そういったこと(Webシステムやサイトの仕様や仕組み)を「伝える」というのはやはり難しくて。お客様に対して、Webシステムの細かいところを説明するためには、「かみ砕く」必要があるわけですね。それは大変といえば大変なのですが、当たり前のことですからね。
(お客様からの)ご要望をどのくらい具体的にWeb上で実現できるか、というところを日々考えています。
今の仕事に就いた経緯・キッカケ
お菓子屋を経て「板前」になる
高校を卒業してからは「お菓子屋さん」を目指していて、岩手県で有名な「胡麻すり団子」を製造している会社で働いていました。手作りと機械でのライン生産と両方を経験しました。
その後、その会社を退社してからは4年間ほど厨房で働いていました。「自分の幅を広げたい」と思うようになって、「板前」になったんですよ(笑) それからはずっと和食を作るシゴトをしていましたね。
ちょうどそのころ、「東日本大震災」があったんです。
震災後、「やりたいこと」を見出しプログラミングを学ぶ
地震が来る前から、「自分のやりたいこと」というのは”漠然”としてカタチで持っていたんですが、地震という大きな災害がキッカケになって、改めて「自分は何をやりたいのか?」を色々と考えるようになったんですよ。
「何かやりたい」と考えていた震災の年に、起業家育成の研修プログラムがありまして、それに参加させてもらって。
—板前としてシゴトをしつつそのプログラムに参加していたのですか?
ええ、独立してからの1年は板前のバイトをやりつつ、プログラミングの勉強をして。

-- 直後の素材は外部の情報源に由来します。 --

18481. r_YGR289C_peptide_translation
   2470 H2O + 1235 ATP + 1235 GTP + 55 Ala-tRNA(Ala) + 20 Arg-tRNA(Arg) + 31 Asn-tRNA(Asn) + 22 Asp-tRNA(Asp) + 14 Cys-tRNA(Cys) + 22 Gln-tRNA(Gln) + 35 Glu-tRNA(Glu) + 49 Gly-tRNA(Gly) + 2 His-tRNA(His) + 43 Ile-tRNA(Ile) + 67 Leu-tRNA(Leu) + 32 Lys-tRNA(Lys) + 19 Met-tRNA(Met) + 31 Phe-tRNA(Phe) + 14 Pro-tRNA(Pro) + 53 Ser-tRNA(Ser) + 38 Thr-tRNA(Thr) + 15 Trp-tRNA(Trp) + 23 Tyr-tRNA(Tyr) + 32 Val-tRNA(Val) => 2470 H+ + 2470 phosphate + 1235 ADP + 1235 GDP + 55 tRNA(Ala) + 20 tRNA(Arg) + 31 tRNA(Asn) + 22 tRNA(Asp) + 14 tRNA(Cys) + 22 tRNA(Gln) + 35 tRNA(Glu) + 49 tRNA(Gly) + 2 tRNA(His) + 43 tRNA(Ile) + 67 tRNA(Leu) + 32 tRNA(Lys) + 19 tRNA(Met) + 31 tRNA(Phe) + 14 tRNA(Pro) + 53 tRNA(Ser) + 38 tRNA(Thr) + 15 tRNA(Trp) + 23 tRNA(Tyr) + 32 tRNA(Val) + YGR289C_peptide  (cytoplasm)

18482. r_YGR292W_peptide_translation
   2342 H2O + 1171 ATP + 1171 GTP + 25 Ala-tRNA(Ala) + 26 Arg-tRNA(Arg) + 29 Asn-tRNA(Asn) + 45 Asp-tRNA(Asp) + 5 Cys-tRNA(Cys) + 17 Gln-tRNA(Gln) + 43 Glu-tRNA(Glu) + 37 Gly-tRNA(Gly) + 14 His-tRNA(His) + 35 Ile-tRNA(Ile) + 38 Leu-tRNA(Leu) + 46 Lys-tRNA(Lys) + 9 Met-tRNA(Met) + 41 Phe-tRNA(Phe) + 28 Pro-tRNA(Pro) + 44 Ser-tRNA(Ser) + 33 Thr-tRNA(Thr) + 20 Trp-tRNA(Trp) + 26 Tyr-tRNA(Tyr) + 24 Val-tRNA(Val) => 2342 H+ + 2342 phosphate + 1171 ADP + 1171 GDP + 25 tRNA(Ala) + 26 tRNA(Arg) + 29 tRNA(Asn) + 45 tRNA(Asp) + 5 tRNA(Cys) + 17 tRNA(Gln) + 43 tRNA(Glu) + 37 tRNA(Gly) + 14 tRNA(His) + 35 tRNA(Ile) + 38 tRNA(Leu) + 46 tRNA(Lys) + 9 tRNA(Met) + 41 tRNA(Phe) + 28 tRNA(Pro) + 44 tRNA(Ser) + 33 tRNA(Thr) + 20 tRNA(Trp) + 26 tRNA(Tyr) + 24 tRNA(Val) + YGR292W_peptide  (cytoplasm)

18483. r_YHL003C_peptide_translation
   1650 H2O + 825 ATP + 825 GTP + 21 Ala-tRNA(Ala) + 20 Arg-tRNA(Arg) + 15 Asn-tRNA(Asn) + 19 Asp-tRNA(Asp) + 5 Cys-tRNA(Cys) + 12 Gln-tRNA(Gln) + 18 Glu-tRNA(Glu) + 15 Gly-tRNA(Gly) + 9 His-tRNA(His) + 25 Ile-tRNA(Ile) + 46 Leu-tRNA(Leu) + 25 Lys-tRNA(Lys) + 14 Met-tRNA(Met) + 36 Phe-tRNA(Phe) + 12 Pro-tRNA(Pro) + 32 Ser-tRNA(Ser) + 21 Thr-tRNA(Thr) + 11 Trp-tRNA(Trp) + 24 Tyr-tRNA(Tyr) + 32 Val-tRNA(Val) => 1650 H+ + 1650 phosphate + 825 ADP + 825 GDP + 21 tRNA(Ala) + 20 tRNA(Arg) + 15 tRNA(Asn) + 19 tRNA(Asp) + 5 tRNA(Cys) + 12 tRNA(Gln) + 18 tRNA(Glu) + 15 tRNA(Gly) + 9 tRNA(His) + 25 tRNA(Ile) + 46 tRNA(Leu) + 25 tRNA(Lys) + 14 tRNA(Met) + 36 tRNA(Phe) + 12 tRNA(Pro) + 32 tRNA(Ser) + 21 tRNA(Thr) + 11 tRNA(Trp) + 24 tRNA(Tyr) + 32 tRNA(Val) + YHL003C_peptide  (cytoplasm)

18484. r_YHL011C_peptide_translation
   1286 H2O + 643 ATP + 643 GTP + 31 Ala-tRNA(Ala) + 21 Arg-tRNA(Arg) + 16 Asn-tRNA(Asn) + 23 Asp-tRNA(Asp) + 5 Cys-tRNA(Cys) + 6 Gln-tRNA(Gln) + 15 Glu-tRNA(Glu) + 15 Gly-tRNA(Gly) + 6 His-tRNA(His) + 32 Ile-tRNA(Ile) + 30 Leu-tRNA(Leu) + 20 Lys-tRNA(Lys) + 9 Met-tRNA(Met) + 8 Phe-tRNA(Phe) + 12 Pro-tRNA(Pro) + 23 Ser-tRNA(Ser) + 17 Thr-tRNA(Thr) + 6 Tyr-tRNA(Tyr) + 26 Val-tRNA(Val) => 1286 H+ + 1286 phosphate + 643 ADP + 643 GDP + 31 tRNA(Ala) + 21 tRNA(Arg) + 16 tRNA(Asn) + 23 tRNA(Asp) + 5 tRNA(Cys) + 6 tRNA(Gln) + 15 tRNA(Glu) + 15 tRNA(Gly) + 6 tRNA(His) + 32 tRNA(Ile) + 30 tRNA(Leu) + 20 tRNA(Lys) + 9 tRNA(Met) + 8 tRNA(Phe) + 12 tRNA(Pro) + 23 tRNA(Ser) + 17 tRNA(Thr) + 6 tRNA(Tyr) + 26 tRNA(Val) + YHL011C_peptide  (cytoplasm)

18485. r_YHL012W_peptide_translation
   1978 H2O + 989 ATP + 989 GTP + 10 Ala-tRNA(Ala) + 16 Arg-tRNA(Arg) + 37 Asn-tRNA(Asn) + 30 Asp-tRNA(Asp) + 8 Cys-tRNA(Cys) + 13 Gln-tRNA(Gln) + 34 Glu-tRNA(Glu) + 26 Gly-tRNA(Gly) + 9 His-tRNA(His) + 43 Ile-tRNA(Ile) + 61 Leu-tRNA(Leu) + 33 Lys-tRNA(Lys) + 8 Met-tRNA(Met) + 26 Phe-tRNA(Phe) + 16 Pro-tRNA(Pro) + 38 Ser-tRNA(Ser) + 30 Thr-tRNA(Thr) + 4 Trp-tRNA(Trp) + 15 Tyr-tRNA(Tyr) + 37 Val-tRNA(Val) => 1978 H+ + 1978 phosphate + 989 ADP + 989 GDP + 10 tRNA(Ala) + 16 tRNA(Arg) + 37 tRNA(Asn) + 30 tRNA(Asp) + 8 tRNA(Cys) + 13 tRNA(Gln) + 34 tRNA(Glu) + 26 tRNA(Gly) + 9 tRNA(His) + 43 tRNA(Ile) + 61 tRNA(Leu) + 33 tRNA(Lys) + 8 tRNA(Met) + 26 tRNA(Phe) + 16 tRNA(Pro) + 38 tRNA(Ser) + 30 tRNA(Thr) + 4 tRNA(Trp) + 15 tRNA(Tyr) + 37 tRNA(Val) + YHL012W_peptide  (cytoplasm)

18486. r_YHL016C_peptide_translation
   2946 H2O + 1473 ATP + 1473 GTP + 72 Ala-tRNA(Ala) + 17 Arg-tRNA(Arg) + 23 Asn-tRNA(Asn) + 28 Asp-tRNA(Asp) + 11 Cys-tRNA(Cys) + 20 Gln-tRNA(Gln) + 32 Glu-tRNA(Glu) + 55 Gly-tRNA(Gly) + 9 His-tRNA(His) + 57 Ile-tRNA(Ile) + 76 Leu-tRNA(Leu) + 32 Lys-tRNA(Lys) + 27 Met-tRNA(Met) + 39 Phe-tRNA(Phe) + 27 Pro-tRNA(Pro) + 53 Ser-tRNA(Ser) + 49 Thr-tRNA(Thr) + 12 Trp-tRNA(Trp) + 38 Tyr-tRNA(Tyr) + 59 Val-tRNA(Val) => 2946 H+ + 2946 phosphate + 1473 ADP + 1473 GDP + 72 tRNA(Ala) + 17 tRNA(Arg) + 23 tRNA(Asn) + 28 tRNA(Asp) + 11 tRNA(Cys) + 20 tRNA(Gln) + 32 tRNA(Glu) + 55 tRNA(Gly) + 9 tRNA(His) + 57 tRNA(Ile) + 76 tRNA(Leu) + 32 tRNA(Lys) + 27 tRNA(Met) + 39 tRNA(Phe) + 27 tRNA(Pro) + 53 tRNA(Ser) + 49 tRNA(Thr) + 12 tRNA(Trp) + 38 tRNA(Tyr) + 59 tRNA(Val) + YHL016C_peptide  (cytoplasm)

18487. r_YHL018W_peptide_translation
   486 H2O + 243 ATP + 243 GTP + 5 Ala-tRNA(Ala) + 7 Arg-tRNA(Arg) + 2 Asn-tRNA(Asn) + 9 Asp-tRNA(Asp) + Cys-tRNA(Cys) + 2 Gln-tRNA(Gln) + 6 Glu-tRNA(Glu) + 5 Gly-tRNA(Gly) + 8 His-tRNA(His) + 8 Ile-tRNA(Ile) + 12 Leu-tRNA(Leu) + 10 Lys-tRNA(Lys) + 5 Met-tRNA(Met) + 2 Phe-tRNA(Phe) + 4 Pro-tRNA(Pro) + 8 Ser-tRNA(Ser) + 13 Thr-tRNA(Thr) + 5 Trp-tRNA(Trp) + 3 Tyr-tRNA(Tyr) + 6 Val-tRNA(Val) => 486 H+ + 486 phosphate + 243 ADP + 243 GDP + 5 tRNA(Ala) + 7 tRNA(Arg) + 2 tRNA(Asn) + 9 tRNA(Asp) + tRNA(Cys) + 2 tRNA(Gln) + 6 tRNA(Glu) + 5 tRNA(Gly) + 8 tRNA(His) + 8 tRNA(Ile) + 12 tRNA(Leu) + 10 tRNA(Lys) + 5 tRNA(Met) + 2 tRNA(Phe) + 4 tRNA(Pro) + 8 tRNA(Ser) + 13 tRNA(Thr) + 5 tRNA(Trp) + 3 tRNA(Tyr) + 6 tRNA(Val) + YHL018W_peptide  (cytoplasm)

18488. r_YHL032C_peptide_translation
   2842 H2O + 1421 ATP + 1421 GTP + 48 Ala-tRNA(Ala) + 37 Arg-tRNA(Arg) + 26 Asn-tRNA(Asn) + 39 Asp-tRNA(Asp) + 12 Cys-tRNA(Cys) + 30 Gln-tRNA(Gln) + 42 Glu-tRNA(Glu) + 46 Gly-tRNA(Gly) + 13 His-tRNA(His) + 39 Ile-tRNA(Ile) + 65 Leu-tRNA(Leu) + 48 Lys-tRNA(Lys) + 18 Met-tRNA(Met) + 31 Phe-tRNA(Phe) + 34 Pro-tRNA(Pro) + 59 Ser-tRNA(Ser) + 39 Thr-tRNA(Thr) + 17 Trp-tRNA(Trp) + 21 Tyr-tRNA(Tyr) + 46 Val-tRNA(Val) => 2842 H+ + 2842 phosphate + 1421 ADP + 1421 GDP + 48 tRNA(Ala) + 37 tRNA(Arg) + 26 tRNA(Asn) + 39 tRNA(Asp) + 12 tRNA(Cys) + 30 tRNA(Gln) + 42 tRNA(Glu) + 46 tRNA(Gly) + 13 tRNA(His) + 39 tRNA(Ile) + 65 tRNA(Leu) + 48 tRNA(Lys) + 18 tRNA(Met) + 31 tRNA(Phe) + 34 tRNA(Pro) + 59 tRNA(Ser) + 39 tRNA(Thr) + 17 tRNA(Trp) + 21 tRNA(Tyr) + 46 tRNA(Val) + YHL032C_peptide  (cytoplasm)

18489. r_YHL036W_peptide_translation
   2190 H2O + 1095 ATP + 1095 GTP + 33 Ala-tRNA(Ala) + 13 Arg-tRNA(Arg) + 16 Asn-tRNA(Asn) + 13 Asp-tRNA(Asp) + 9 Cys-tRNA(Cys) + 9 Gln-tRNA(Gln) + 19 Glu-tRNA(Glu) + 40 Gly-tRNA(Gly) + 8 His-tRNA(His) + 47 Ile-tRNA(Ile) + 61 Leu-tRNA(Leu) + 28 Lys-tRNA(Lys) + 14 Met-tRNA(Met) + 51 Phe-tRNA(Phe) + 24 Pro-tRNA(Pro) + 52 Ser-tRNA(Ser) + 27 Thr-tRNA(Thr) + 10 Trp-tRNA(Trp) + 20 Tyr-tRNA(Tyr) + 53 Val-tRNA(Val) => 2190 H+ + 2190 phosphate + 1095 ADP + 1095 GDP + 33 tRNA(Ala) + 13 tRNA(Arg) + 16 tRNA(Asn) + 13 tRNA(Asp) + 9 tRNA(Cys) + 9 tRNA(Gln) + 19 tRNA(Glu) + 40 tRNA(Gly) + 8 tRNA(His) + 47 tRNA(Ile) + 61 tRNA(Leu) + 28 tRNA(Lys) + 14 tRNA(Met) + 51 tRNA(Phe) + 24 tRNA(Pro) + 52 tRNA(Ser) + 27 tRNA(Thr) + 10 tRNA(Trp) + 20 tRNA(Tyr) + 53 tRNA(Val) + YHL036W_peptide  (cytoplasm)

独立当初はお世話になった講師の方々からシゴトをいただきながら…という感じでした。
2年間はフリーランスとしてシゴトをしていたんですよ、主にWeb開発と制作を請け負っていました。2012年4月に独立して、2014年に法人化した、という経緯になります。
「やりたいこと」の方向性と現在
—「漠然と(何かを)やりたいという思いがあった」ということでしたが、それはIT分野でシゴトをしたい!ということだったのでしょうか?
僕がやっているようなWeb開発のようなシゴトは、基本的にPC一台あればできますよね。「PCとネット環境があれば、シゴトができる。」それが自分の中で魅力を感じて、webを使って、様々な食の情報を発信したいと考え、始めました。
板前にしても、Webのシゴトにしても「学校で専門的な勉強をしないとなれない」みたいなイメージがありますけど、本当は全然そんなことないんですよ。「やりたい」という気持ちがあればいいんです。
—では「食」に関する(シゴトの)方向というのも考えているのですか?
そうですね、やはりやりたいことは食関連で、現在僕は「全日本薬膳食医情報協会」というところで理事をさせて頂いていて。「薬膳」というのは、病気の予防や回復を目的として作られる食事のことを指すんですが、そういったものを広める活動もしています。